One often hears someone muse: They used instruments of music to praise God in the Old Testament. If it pleased God then, why wouldn t it please Him today? That instruments of music in worship were pleasing to God during the Mosaic period is a point without controversy to all honest Bible students. I grew up hearing the text in Amos 6:5 misapplied. It states: Who sing idly to the sound of stringed instruments, and invent for yourselves musical instruments like David (NKJ). I was taught: Amos teaches that musical instruments in worship were condemned even in the Old Testament. But it never made any sense to me. The Old Testament clearly teaches that David introduced instruments of music into the worship at the Temple by the commandment of the LORD by his prophets (2 Chronicles 29:25). Also, more than one Psalm (inspired by the same Spirit who inspired Amos) commands praise to God by musical instruments (cf. 147:7; 149:3. Ch. 150). Did the Spirit contradict the Spirit? No! So what does Amos condemn? The rich and arrogant ruling class, who in wanton leisure invented instruments of music to pass away their idle time, but who oppressed the poor. That is the context of Amos condemnation, not the use of instruments in the worship to God at the Temple.
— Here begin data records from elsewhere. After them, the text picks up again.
A KEGG organism pathway
Organism: Streptomyces sp. CdTB01 (Prokaryotes > Bacteria > Actinomycetota > Streptomyces)

Genes
  AS200_10380: laminin G [K01186; EC 3.2.1.18]
  AS200_29915: alpha-sialidase [K01186; EC 3.2.1.18]
  AS200_31520: alpha-sialidase [K01186; EC 3.2.1.18]
  AS200_09940: beta-galactosidase [K01190; EC 3.2.1.23]
  AS200_10940: beta-galactosidase [K01190; EC 3.2.1.23]
  AS200_38795: beta-galactosidase [K01190; EC 3.2.1.23]
  AS200_19415: beta-N-acetylglucosaminidase [K12373; EC 3.2.1.52]
  AS200_27690: beta-N-acetylhexosaminidase [K12373; EC 3.2.1.52]
  AS200_28435: beta-N-acetylhexosaminidase [K12373; EC 3.2.1.52]
  AS200_07925: alpha-mannosidase [K01191; EC 3.2.1.24]
  AS200_09905: alpha-mannosidase [K01191; EC 3.2.1.24]
  AS200_12340: beta-mannosidase [K01192; EC 3.2.1.25]
  AS200_02095: alpha-L-fucosidase [K01206; EC 3.2.1.51]
  AS200_04110: alpha-L-fucosidase [K01206; EC 3.2.1.51]
  AS200_04750: alpha-L-fucosidase [K01206; EC 3.2.1.51]
  AS200_10425: alpha-L-fucosidase [K01206; EC 3.2.1.51]
  AS200_13740: alpha-L-fucosidase [K15923; EC 3.2.1.51]
  AS200_15770: glucosylceramidase [K01201; EC 3.2.1.45]

This pathway is Other glycan degradation - Streptomyces sp. CdTB01.
KEGG pathway scx00511
Class: Metabolism > Glycan biosynthesis and metabolism
Pathway: Methane metabolism - Limosilactobacillus reuteri I5007
KEGG pathway lrt00680
Organism: Limosilactobacillus reuteri I5007 (Prokaryotes > Bacteria > Bacilli > Limosilactobacillus)
Class: Metabolism > Energy metabolism

Methane is metabolized principally by methanotrophs and methanogens in the global carbon cycle. Methanotrophs consume methane as the only source of carbon, while methanogens produce methane as a metabolic byproduct. Methylotrophs, which are microorganisms that can obtain energy for growth by oxidizing one-carbon compounds, such as methanol and methane, are situated between methanotrophs and methanogens. Methanogens can obtain energy for growth by converting a limited number of substrates to methane under anaerobic conditions. Three types of methanogenic pathways are known: CO2 to methane, methanol to methane, and acetate to methane. Methanogens use 2-mercaptoethanesulfonate (CoM; coenzyme M) as the terminal methyl carrier in methanogenesis and have four enzymes for CoM biosynthesis. Coenzyme B-Coenzyme M heterodisulfide reductase (Hdr), requiring for the final reaction steps of methanogenic pathway, is divided into two types: cytoplasmic HdrABC in most methanogens and membrane-bound HdrED in Methanosarcina species. In methanotrophs and methyltrophs methane is oxidized to form formaldehyde, which is at the diverging point for further oxidation to CO2 for energy source and assimilation for biosynthesis. There are three pathways that convert formaldehyde to C2 or C3 compounds: serine pathway, ribulose monophosphate pathway, and xylulose monophosphate pathway. The first two pathways are found in prokaryotes and the third is found in yeast. As a special case of methylotrophs, various amines can be used as carbon sources in trimethylamine metabolism.

Reactions:
  Glycine => L-Serine. 5,10-Methylenetetrahydrofolate + Glycine + H2O <=> Tetrahydrofolate + L-Serine (R00945, EC 2.1.2.1). Catalysed by glycine hydroxymethyltransferase: glyA (LRI_1463).
  2-Phospho-D-glycerate <=> Phosphoenolpyruvate. 2-Phospho-D-glycerate <=> Phosphoenolpyruvate + H2O (R00658, EC 4.2.1.11). Catalysed by enolase 1/2/3: LRI_1544.
  Acetate <=> Acetyl phosphate. ATP + Acetate <=> ADP + Acetyl phosphate (R00315, EC 2.7.2.1). Catalysed by acetate kinase: LRI_1356.
  Acetyl phosphate <=> Acetyl-CoA. Acetyl-CoA + Orthophosphate <=> CoA + Acetyl phosphate (R00230, EC 2.3.1.8). Catalysed by phosphate acetyltransferase: eutD (LRI_1534).
  (2R)-3-Sulfolactate => 3-Sulfopyruvate. (2R)-3-Sulfolactate + NAD+ <=> 3-Sulfopyruvate + NADH + H+ (R07136, EC 1.1.1.337). Catalysed by L-2-hydroxycarboxylate dehydrogenase (NAD+): LRI_1196.
  Glycerone phosphate <=> D-Fructose 1,6-bisphosphate. D-Fructose 1,6-bisphosphate <=> Glycerone phosphate + D-Glyceraldehyde 3-phosphate (R01068, EC 4.1.2.13). Catalysed by fructose-bisphosphate aldolase, class II: LRI_1719.
  L-Serine => 5,10-Methylenetetrahydromethanopterin. L-Serine + 5,6,7,8-Tetrahydromethanopterin <=> 5,10-Methylenetetrahydromethanopterin + Glycine + H2O (R09099, EC 2.1.2.1). Catalysed by glycine hydroxymethyltransferase: glyA.
  2-Phospho-D-glycerate <=> 3-Phospho-D-glycerate (R01518, EC 5.4.2.11). Catalysed by 2,3-bisphosphoglycerate-dependent phosphoglycerate mutase: LRI_1648, gpmA (LRI_1811).
  Pyruvate => Phosphoenolpyruvate. ATP + Pyruvate + H2O <=> AMP + Phosphoenolpyruvate + Orthophosphate (R00199, EC 2.7.9.2). Catalysed by pyruvate, water dikinase: LRI_1721.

So, one argues, you have lost your case against using them under the New Testament today. But a critically important phrase has been changed. Old Testament usage was commanded. But it begs the question to assume that the New Testament does so, too. Think on how many acts of Old Testament worship are not prescribed in the New Testament! What if we circumcised our male babies as an act of worship today? It was commanded in the Old Testament. Were a male Israelite infant not circumcised, then the Old Testament commanded: that person shall be cut off from his people; he has broken My covenant (Genesis 17:14; cf. Lev. 12:3). If a Christian today were to circumcise or be circumcised in order to obey the Old Testament Law, the New Testament says: if you become circumcised, Christ will profit you nothing and You have become estranged from Christ, you who attempt to be justified by law; you have fallen from grace (Galatians 5:2,4). Strong and condemning words. What was right under the Old Testament (in this case) is forbidden in the New Testament! Could it also be true of other practices, including the use of instrumental music in worship?
The New Testament makes it plain that we are not under the Old Testament Law. Read Romans 7:1-7. Paul uses the analogy of a wife whose husband has died. She is no longer bound by the law (v.2) to her husband. She is free to remarry. Therefore (a necessary conclusion), Paul argues, you also have become dead to the law through the body of Christ and we have been delivered from the law (vv.4,6). But, what law is he talking about? The Law of Moses, including the Ten Commandments. Look at verse 7: For I would not have known covetousness unless the law had said, You shall not covet - the tenth commandment (Exo. 20:17). Read also 2 Cor. 3; Col. 2:14; Heb. 8:13.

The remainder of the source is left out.